>>>>>

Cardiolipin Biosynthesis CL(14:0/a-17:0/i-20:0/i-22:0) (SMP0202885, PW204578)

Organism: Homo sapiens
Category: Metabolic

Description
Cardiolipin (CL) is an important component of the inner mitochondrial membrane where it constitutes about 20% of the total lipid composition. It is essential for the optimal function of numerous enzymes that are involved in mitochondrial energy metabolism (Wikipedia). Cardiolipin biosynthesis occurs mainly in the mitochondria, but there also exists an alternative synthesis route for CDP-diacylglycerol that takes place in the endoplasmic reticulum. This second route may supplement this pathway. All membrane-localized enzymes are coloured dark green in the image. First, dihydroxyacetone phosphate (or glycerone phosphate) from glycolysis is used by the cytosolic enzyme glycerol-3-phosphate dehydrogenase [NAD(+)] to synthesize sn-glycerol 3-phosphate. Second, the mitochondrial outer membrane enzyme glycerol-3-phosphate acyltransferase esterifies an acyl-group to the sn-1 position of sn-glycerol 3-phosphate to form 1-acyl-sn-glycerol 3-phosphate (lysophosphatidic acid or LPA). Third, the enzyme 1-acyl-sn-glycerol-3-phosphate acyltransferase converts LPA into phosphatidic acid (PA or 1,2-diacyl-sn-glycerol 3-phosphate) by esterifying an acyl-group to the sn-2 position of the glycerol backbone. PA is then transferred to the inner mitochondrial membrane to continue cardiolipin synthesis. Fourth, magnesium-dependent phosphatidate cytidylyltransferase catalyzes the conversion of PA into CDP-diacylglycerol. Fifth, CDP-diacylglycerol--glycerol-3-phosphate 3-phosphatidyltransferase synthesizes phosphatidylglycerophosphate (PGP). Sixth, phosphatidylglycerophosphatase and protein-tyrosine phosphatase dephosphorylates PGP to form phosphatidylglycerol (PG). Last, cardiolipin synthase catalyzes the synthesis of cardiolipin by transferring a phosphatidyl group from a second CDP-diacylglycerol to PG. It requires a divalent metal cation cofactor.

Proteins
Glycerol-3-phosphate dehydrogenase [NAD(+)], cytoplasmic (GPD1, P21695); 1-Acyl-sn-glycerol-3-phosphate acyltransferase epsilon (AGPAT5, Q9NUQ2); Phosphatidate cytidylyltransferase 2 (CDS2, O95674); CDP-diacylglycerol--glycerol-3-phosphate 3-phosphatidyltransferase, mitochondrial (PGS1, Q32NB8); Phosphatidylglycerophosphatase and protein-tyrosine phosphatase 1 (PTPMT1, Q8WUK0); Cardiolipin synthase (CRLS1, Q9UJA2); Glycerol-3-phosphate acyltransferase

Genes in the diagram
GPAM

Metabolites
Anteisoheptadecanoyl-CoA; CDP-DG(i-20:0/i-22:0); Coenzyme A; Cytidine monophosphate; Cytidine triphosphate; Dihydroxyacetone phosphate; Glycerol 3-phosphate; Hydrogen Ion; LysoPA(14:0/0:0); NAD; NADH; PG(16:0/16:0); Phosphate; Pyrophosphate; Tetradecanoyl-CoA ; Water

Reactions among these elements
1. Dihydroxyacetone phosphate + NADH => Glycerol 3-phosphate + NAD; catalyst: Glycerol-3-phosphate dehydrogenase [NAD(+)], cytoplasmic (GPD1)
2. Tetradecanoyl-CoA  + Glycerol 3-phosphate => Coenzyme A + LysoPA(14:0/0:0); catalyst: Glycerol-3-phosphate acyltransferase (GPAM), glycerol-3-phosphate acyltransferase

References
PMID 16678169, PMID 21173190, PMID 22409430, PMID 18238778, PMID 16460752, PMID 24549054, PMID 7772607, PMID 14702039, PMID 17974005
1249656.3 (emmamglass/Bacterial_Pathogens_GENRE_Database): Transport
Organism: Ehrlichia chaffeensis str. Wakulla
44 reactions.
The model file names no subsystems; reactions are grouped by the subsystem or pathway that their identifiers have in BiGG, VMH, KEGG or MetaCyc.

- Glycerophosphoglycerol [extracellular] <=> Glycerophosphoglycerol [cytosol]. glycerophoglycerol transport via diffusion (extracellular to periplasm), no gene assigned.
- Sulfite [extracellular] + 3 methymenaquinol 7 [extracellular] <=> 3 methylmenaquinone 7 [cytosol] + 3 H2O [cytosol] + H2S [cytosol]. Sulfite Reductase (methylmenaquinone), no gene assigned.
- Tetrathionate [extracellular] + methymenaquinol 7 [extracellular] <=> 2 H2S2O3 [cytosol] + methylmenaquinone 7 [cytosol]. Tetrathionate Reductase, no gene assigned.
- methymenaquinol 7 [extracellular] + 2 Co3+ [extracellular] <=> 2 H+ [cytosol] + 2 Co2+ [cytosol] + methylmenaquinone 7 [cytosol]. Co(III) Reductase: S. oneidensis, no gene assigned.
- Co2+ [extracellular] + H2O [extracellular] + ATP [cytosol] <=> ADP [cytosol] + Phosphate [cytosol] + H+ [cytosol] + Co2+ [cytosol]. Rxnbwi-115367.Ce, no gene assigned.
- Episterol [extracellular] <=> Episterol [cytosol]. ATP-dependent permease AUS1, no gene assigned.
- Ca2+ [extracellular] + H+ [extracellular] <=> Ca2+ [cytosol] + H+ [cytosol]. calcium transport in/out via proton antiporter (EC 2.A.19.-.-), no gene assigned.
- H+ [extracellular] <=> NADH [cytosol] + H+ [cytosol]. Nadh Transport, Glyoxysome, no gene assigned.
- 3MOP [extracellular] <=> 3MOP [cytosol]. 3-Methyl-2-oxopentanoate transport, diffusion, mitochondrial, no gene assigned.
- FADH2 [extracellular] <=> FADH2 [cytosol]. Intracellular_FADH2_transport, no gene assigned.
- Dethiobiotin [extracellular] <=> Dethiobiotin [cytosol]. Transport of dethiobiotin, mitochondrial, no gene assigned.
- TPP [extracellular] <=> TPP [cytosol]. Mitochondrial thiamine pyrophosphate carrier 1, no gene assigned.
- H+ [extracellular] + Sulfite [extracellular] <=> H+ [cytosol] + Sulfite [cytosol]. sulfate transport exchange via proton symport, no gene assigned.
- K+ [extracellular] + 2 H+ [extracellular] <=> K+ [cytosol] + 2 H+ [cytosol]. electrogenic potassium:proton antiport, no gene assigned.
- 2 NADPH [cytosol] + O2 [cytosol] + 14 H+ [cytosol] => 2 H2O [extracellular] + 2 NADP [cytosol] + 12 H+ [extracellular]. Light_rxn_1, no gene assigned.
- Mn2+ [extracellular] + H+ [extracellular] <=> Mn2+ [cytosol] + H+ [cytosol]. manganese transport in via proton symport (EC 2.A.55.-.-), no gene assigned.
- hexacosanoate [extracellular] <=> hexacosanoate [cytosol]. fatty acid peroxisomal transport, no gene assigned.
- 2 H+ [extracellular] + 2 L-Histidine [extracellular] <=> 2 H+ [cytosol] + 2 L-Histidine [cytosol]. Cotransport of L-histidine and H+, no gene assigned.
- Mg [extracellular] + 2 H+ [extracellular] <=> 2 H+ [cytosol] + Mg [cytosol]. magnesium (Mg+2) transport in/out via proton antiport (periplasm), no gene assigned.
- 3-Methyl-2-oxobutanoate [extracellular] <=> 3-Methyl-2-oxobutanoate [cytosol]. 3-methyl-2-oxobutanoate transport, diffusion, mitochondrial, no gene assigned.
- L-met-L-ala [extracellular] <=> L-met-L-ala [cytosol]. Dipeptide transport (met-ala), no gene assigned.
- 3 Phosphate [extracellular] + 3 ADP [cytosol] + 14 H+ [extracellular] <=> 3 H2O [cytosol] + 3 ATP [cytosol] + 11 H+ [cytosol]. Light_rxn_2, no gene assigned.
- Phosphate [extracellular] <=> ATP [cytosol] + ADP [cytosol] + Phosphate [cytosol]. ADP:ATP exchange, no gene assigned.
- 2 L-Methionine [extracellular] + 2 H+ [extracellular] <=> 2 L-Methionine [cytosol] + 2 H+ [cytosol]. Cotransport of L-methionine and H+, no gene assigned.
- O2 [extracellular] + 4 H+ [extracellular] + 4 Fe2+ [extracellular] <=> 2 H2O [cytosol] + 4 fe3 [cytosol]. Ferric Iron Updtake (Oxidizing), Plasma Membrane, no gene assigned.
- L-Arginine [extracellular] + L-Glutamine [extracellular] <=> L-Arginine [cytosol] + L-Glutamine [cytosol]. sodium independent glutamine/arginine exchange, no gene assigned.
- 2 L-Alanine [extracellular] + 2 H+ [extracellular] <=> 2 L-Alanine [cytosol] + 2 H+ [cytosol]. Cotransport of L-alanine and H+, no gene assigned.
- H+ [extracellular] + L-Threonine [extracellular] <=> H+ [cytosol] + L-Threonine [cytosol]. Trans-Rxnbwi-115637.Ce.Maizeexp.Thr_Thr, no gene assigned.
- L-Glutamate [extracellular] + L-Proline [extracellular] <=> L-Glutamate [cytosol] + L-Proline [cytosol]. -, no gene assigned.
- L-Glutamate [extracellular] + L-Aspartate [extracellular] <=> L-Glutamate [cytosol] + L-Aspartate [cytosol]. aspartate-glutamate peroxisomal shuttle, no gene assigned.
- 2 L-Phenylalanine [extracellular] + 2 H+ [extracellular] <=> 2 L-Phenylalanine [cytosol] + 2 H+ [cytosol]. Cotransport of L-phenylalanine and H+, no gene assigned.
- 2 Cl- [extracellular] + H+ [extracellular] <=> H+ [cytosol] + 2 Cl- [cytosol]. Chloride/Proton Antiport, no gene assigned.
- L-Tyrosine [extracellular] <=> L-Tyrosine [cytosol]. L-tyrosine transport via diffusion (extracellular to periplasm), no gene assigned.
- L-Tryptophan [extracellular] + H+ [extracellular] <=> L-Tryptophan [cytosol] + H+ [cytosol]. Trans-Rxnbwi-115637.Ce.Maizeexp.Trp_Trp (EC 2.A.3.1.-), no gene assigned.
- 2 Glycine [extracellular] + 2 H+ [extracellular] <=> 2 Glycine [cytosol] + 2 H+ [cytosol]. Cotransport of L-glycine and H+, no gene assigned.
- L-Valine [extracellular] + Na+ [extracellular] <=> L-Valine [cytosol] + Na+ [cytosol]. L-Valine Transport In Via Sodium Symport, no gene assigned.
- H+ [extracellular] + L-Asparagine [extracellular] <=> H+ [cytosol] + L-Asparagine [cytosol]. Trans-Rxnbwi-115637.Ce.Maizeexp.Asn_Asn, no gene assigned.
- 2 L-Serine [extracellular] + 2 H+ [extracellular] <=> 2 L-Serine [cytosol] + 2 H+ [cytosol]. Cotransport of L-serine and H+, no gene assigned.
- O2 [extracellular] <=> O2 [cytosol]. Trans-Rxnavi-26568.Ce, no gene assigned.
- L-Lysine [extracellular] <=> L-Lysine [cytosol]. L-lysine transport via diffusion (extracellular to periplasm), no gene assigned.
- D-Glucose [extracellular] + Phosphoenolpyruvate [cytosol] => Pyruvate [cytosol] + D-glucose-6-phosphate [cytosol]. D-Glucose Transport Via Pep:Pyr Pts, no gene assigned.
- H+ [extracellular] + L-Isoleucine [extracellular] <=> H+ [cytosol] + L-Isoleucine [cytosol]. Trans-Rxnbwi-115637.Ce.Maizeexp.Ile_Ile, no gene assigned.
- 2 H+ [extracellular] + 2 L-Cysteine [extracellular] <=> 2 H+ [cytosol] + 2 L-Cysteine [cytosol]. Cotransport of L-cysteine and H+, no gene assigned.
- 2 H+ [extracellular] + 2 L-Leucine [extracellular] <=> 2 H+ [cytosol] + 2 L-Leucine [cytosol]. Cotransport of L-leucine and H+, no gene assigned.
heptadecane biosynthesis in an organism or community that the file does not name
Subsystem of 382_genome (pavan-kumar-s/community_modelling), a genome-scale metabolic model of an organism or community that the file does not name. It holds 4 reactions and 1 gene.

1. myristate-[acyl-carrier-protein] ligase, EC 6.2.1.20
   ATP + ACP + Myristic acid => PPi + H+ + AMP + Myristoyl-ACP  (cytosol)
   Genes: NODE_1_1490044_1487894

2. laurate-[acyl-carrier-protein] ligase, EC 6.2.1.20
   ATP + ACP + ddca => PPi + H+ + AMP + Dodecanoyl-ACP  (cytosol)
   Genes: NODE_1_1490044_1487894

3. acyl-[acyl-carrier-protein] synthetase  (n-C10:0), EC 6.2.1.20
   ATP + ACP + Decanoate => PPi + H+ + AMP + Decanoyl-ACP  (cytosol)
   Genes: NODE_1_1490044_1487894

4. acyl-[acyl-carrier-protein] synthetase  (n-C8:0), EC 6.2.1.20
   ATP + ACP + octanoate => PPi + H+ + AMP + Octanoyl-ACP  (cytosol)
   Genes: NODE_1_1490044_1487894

<<<<<

_TASK:_
Your answer should be each line from the preceding material in which the word "catalyst" occurs.

_ANSWER FOR THE TASK:_
1. Dihydroxyacetone phosphate + NADH => Glycerol 3-phosphate + NAD; catalyst: Glycerol-3-phosphate dehydrogenase [NAD(+)], cytoplasmic (GPD1)
2. Tetradecanoyl-CoA  + Glycerol 3-phosphate => Coenzyme A + LysoPA(14:0/0:0); catalyst: Glycerol-3-phosphate acyltransferase (GPAM), glycerol-3-phosphate acyltransferase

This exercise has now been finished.